I will admit I am excited for the Gex Trilogy remake but that is because I have vivid memories of my childhood being able to get Gex 64 on clearance at Target. Of course as a kid, I wasn't able to get as many games as I do now so I played the hell out of it and loved what I played. I also saw Gex 3 being advertised in Nintendo Power, being confused where Gex 2 was (I was playing it) and then kinda wanting it, but never being able to buy it. I will admit that the games weren't THAT great and the remake is literally for people like me...but still.
I'm still excited for the release of Super Gwimbly Redux Deluxe
I hope he gets his Gwimbly Gun in that. Super Gwimbly Creamin' Corn Edition was shit without it.
The Dead Space remaster sold more than the original Dead Space. People were there but the companies themselves have shifted the definition of success. I can't blame "the community" for that.
Seriously. It’s weirdly pro-corporate to pretend that the fault lies entirely on the consumer when companies like EA are well-known for setting impossible standards for their studios and shutting them down when those standards aren’t met.
@@egg_l0rd13Yeah I was honestly shocked about the angle the early part of this video took.
EA invest a lot of money in that game to make it perfect. Brokies wouldnt understand.
@@jackjax7921Of course everyone knows EA spend a lot of money on their games. That's part of the problem. Sky high budgets require sky high sales. The original did not have a large budget which allowed it to be "successful" even with its smaller sales numbers than the remake. The Dead Space remake is not perfect, either.

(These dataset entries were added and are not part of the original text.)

Gene lists read by software from the paper's tables and supplementary files (Rummagene). Names were converted to human gene symbols, whatever the organism studied; row order is not kept.
Column: 12920_2018_467_MOESM9_ESM.xlsx-Bud_repressed_genes_in_cells-Gene
Caption: and 146 genes that were repressed ≤0.5 fold (P ≤ 0.05) by budesonide in A54**9**  Budesonide-repressed genes in A549, BEAS-2B or HBE cells. The 425 genes that were significantly repressed ≤0.5 fold (P ≤ 0.05) by budesonide at 6 h in A549 (A), BEAS-2B (B), or HBE (H) cells are listed. The last two columns (I and J), indicate the gene groups for each gene based on the induction thresholds, ≤0.5 fold (P ≤ 0.05) or ≤ 0.8, as shown in Fig. 5. Genes are sorted alphabetically according to their official gene symbol. (XLSX 49 kb)
Genes (415): DUSP6, FLI1, PTPRR, PELI2, IGSF11, LIPG, CCDC85C, TRPC4, GATA2, SOX7, SAMD5, PLS1, ANTXR2, HDAC9, TNFRSF10A, SLC25A37, SLC2A12, TMC7, DRAM1, NAV3, LBH, IL36G, HTR1D, DOCK4, MMP1, RND1, SPIN4, PHLDA1, ADAMTS3, OSGIN1, ETV1, CTSC, SEMA4B, TFAP2A, LRRC17, PIP4P2, RGS7, SYNJ2, GPR39, KRT80, ITPRID2, ZBED11, ARL4C, DOCK10, KIT, NPPB, KCNE4, HBEGF, HSPA8, PDCD1LG2, PTAFR, TM4SF20, AFAP1, STX11, KCTD8, PGM5, CCND1, UBASH3B, MALT1, SH3PXD2A, LYN, EGR1, KIAA1217, RAB30, BCL2A1, SLC7A11, HSPH1, GEM, VDR, SLC8A1, TRPV3, ZNF697, CLCN4, FGFBP1, AJUBA, KCNH7, TMEM170A, TM4SF1, EFNA1, DLC1, TRIM6, TNFRSF12A, TENM2, ARSJ, CDCP1, SH2D4A, LPAR4, NSD1, UBL3, GDF6, POLR3G, LPCAT2, SLC7A5, TLE4, ITGA2, CXCL1, TNFSF18, ALS2, GPNMB, AGTR1, DIPK2A, SIM2, FAM169A, FST, VSNL1, ODC1, RFESD, ASPH, RASGRP3, TRIB3, EPHA5, ADRB2, IER2, ZIC2, SRSF7, HERC4, TRMT13, CDH19, GCNT2, NR0B1, AREG, TLNRD1, NR2F2, NAV1, LRIG1, SEMA7A, ZBTB38, SPRY4, BCL10, F3, TACSTD2, ARHGAP29, BMP4, SOCS2, CSRNP1, HAS3, ITCH, MMP3, PLEKHG3, ADAM12, HK2, CXCL2, EXT1, CPEB2, SERPINB2, DLX2, E2F7, EPHA4, MEST, KRTAP2-3, TUFT1, SMURF2, CREB5, JAG1, SUCNR1, ST3GAL5, EBF1, CRHBP, PGF, FOSL1, SIPA1L2, ADAMTS5, DUSP4, CCN2, UAP1, LRRC7, SYTL2, GPATCH2, PRDM8, STAMBPL1, LRATD2, FZD4, NR5A2, TAGLN3, ZBTB18, RIPK2, C6orf141, ENC1, HTR2B, SOCS3, VGLL2, FMN1, CHST15, MAPRE2, SMOX, PSAT1, KBTBD8, FRMD4A, RGMB, IER3, PSME4, MPP7, SATB1, ESF1, MAP2K3, TM4SF18, DDIT4L, SHB, WSB1, DTL, JUN, FRMD5, IL6, ADORA2B, FBXO45, EVA1A, GASK1B, ARL14, PLAU, DIO2, DNMBP, RIN2, ALPK2, PTHLH, TNFSF9, SHISA2, RGS4, PIK3R3, TNFRSF21, NCKAP5, CHST11, NEIL3, GREM1, FRMD4B, SOX2, BAZ1A, IL1A, PDLIM5, ZCCHC24, IL1B, ETS1, G0S2, CCL2, ARAP2, GPRIN3, BMP2, HRH1, KCNJ15, FOXC1, IL20, EIF5A2, TMEM217, SCN9A, CCDC85B, ARL15, OSGIN2, GBP3, MAB21L3, C1QTNF2, IRF1, RBM24, PDGFA, CNTNAP2, ATP8B1, IER5L, FLRT3, LRRC8C, NFAT5, ONECUT2, PDE10A, ARRDC4, SAMD12, SEMA3E, IGFBP5, S1PR1, CITED4, NHS, CXCL8, ZMIZ1, GDF15, GPRC5A, CLDN1, TMEM40, SPRED1, SOX9, VAV3, IFIT2, TRIM2, SH2B3, TLCD4, FMN2, SFRP1, PLK2, EZR, SLC40A1, AMIGO2, MB21D2, NOG, KCTD12, AHR, ADAMTSL1, TRIML2, RASSF10, HIVEP1, ADGRL2, ST8SIA4, PDE7B, LAYN, TFPI2, L3HYPDH, RAP2B, SAMD4A, LONRF2, MICAL2, TENT5A, GPATCH2L, NCEH1, POU3F1, ADAMTS1, SETBP1, PHLDA2, DSC2, ENTPD7, HMOX1, DUSP14, INHBA, PTGS2, PTPRE, TNFAIP3, GRHL1, PRAG1, PLAUR, SMAD6, BAAT, GALNT3, FLRT2, EGR2, NOVA1, IL11, LUM, ARHGAP18, SMTN, MOSPD1, UBA6, FILIP1, TSPAN12, THBS1, MAP7, FGD6, CDH6, CA13, SLC2A1, NRP1, KLF7, ACKR3, CXCL5, FGF5, ATP2B1, SMAD3, SEMA3D, HS3ST1, ID1, GLS, MYBL1, TNFRSF11B, IL24, ZNF624, ZNF462, NR4A2, RTL3, ADAMTS6, NR4A3, SLC20A1, RND3, PDE4B, SEMA3A, KAZN, BAMBI, MKX, NR3C1, NET1, PLAC8, TMEM65, VEGFA, NRG1, EHD1, SPAG1, SPRED2, TMEM200A, EPHA2, PLK3, SLC4A7, PPP2R2B, SERTAD4, HEY1, MAP3K20, IFNE, SPEN, HSPA4L, CYB5B, MBP, EGR3, FGF1, IRAK2, NGF, PLCXD2, RNF24, NEDD4L, ERBB3, DCDC2, CYP24A1, MID1, PMEPA1, GLIS2, ABL2, EMP1, TMEM154, CDK6, TSC22D2, VXN, VEGFC, DENND5B, RGS3, NCOA7, SLC5A3

Column: 12920_2018_467_MOESM1_ESM.docx-0-Gene
Caption: a qScript cDNA synthesis kit (Quantabio) from 0.5 μg of RNA, before being diluted **1**  Oligonucleotides used for qPCR. Forward and reverse primer sequences (5′- 3′) are shown. For genes with more than one splice variant, primers were designed to detect all variants. All primers were designed using Primer BLAST (NCBI) and were synthesized by the DNA synthesis lab at the University of Calgary. (DOCX 19 kb)
Genes (53): CEBPD, TREM2, MYOT, MAP3K8, CEBPB, CDKN1C, NFKBIA, TFCP2L1, HIPK2, TGFBR2, EIF2AK3, PDE6A, KLF9, DUSP1, RGS2, TNFAIP3, PDK4, PDE4DIP, PHACTR3, PER1, ALOX5AP, JAG1, SCNN1G, PTGER4, PTGS2, KLF15, LIFR, OTULINL, NNMT, CNR1, FOXO3, TLR2, MAOA, IRAK3, KLF4, TSC22D3, NCOA3, DOCK4, CD200, SLC45A1, SERPINE1, GADD45A, IFIT1, ITGA10, ZBTB16, BIRC3, CRISPLD2, KLF6, FKBP5, CD86, GAPDH, PTGER2, FOXO1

But sure, call people poor for disagreeing with the current mismanagement of IPs they like.
My problem with the Dead Space argument is that nowadays these devs spec 6+mi copies for every single game. They want everything or nothing and that's not sustainable.
Ya it's become like Hollywood. Its either billion dollar budget or a tiny 2D platformer. Almost no mid-budget projects at all are allowed.
This kind of thinking by publishers is why we have so few genres and options today. 24 years ago, we had more genres in a year, so there was something for everyone. Today, everyone gets the same homogenized million-dollar budget game-as-a-service that tries to appeal to the lowest common denomenator to maximize how many players will be enticed to buy something in the in-game shop.
@@WarningStrangerDanger exactly
To be fair that was what killed the original versions too. So ironically yeah a horror game would never be a super huge seller. So what dead space remake got was pretty good
Actually, I think our nostalgia WAS accurate. Because every time I play an old game, I realize, wow, this WAS fun.
But I hate re-releases as "new games." F u to that stuff.
Yeah no shit it’s fun, back then there were good games just like there is today.
But the point of “nostalgia” is that you are associating your memories of childhood when you play an older game.
@@Indigo_1001 I'm emphasizing that video games used to be better. I'm talking about things like DLC replacing the fun of unlocking characters, in a game (where has that gone?), I'm talking about actual challenge, I'm talking about actual fun.
And the nostalgia is actually a good representation of things being better. Nostalgia is literally just the feeling of good memories. When that's all we have, anymore, things are bad.
@@MattsFreeChannel1
My dude there are TONS of games now a days with numerous unlocks over skins and such, you want me to list them.
And tons of games dlc or expansions add so much life in games. Like the Witcher DLC, Resident Evil 4 that was 10 dollars if a 6 hour long story mode, that was longer then some games back then.
People are so quick to forget all the things we have now. It will take 20 years for people to look back and suddenly act like “gaming was peak in the 2020’s”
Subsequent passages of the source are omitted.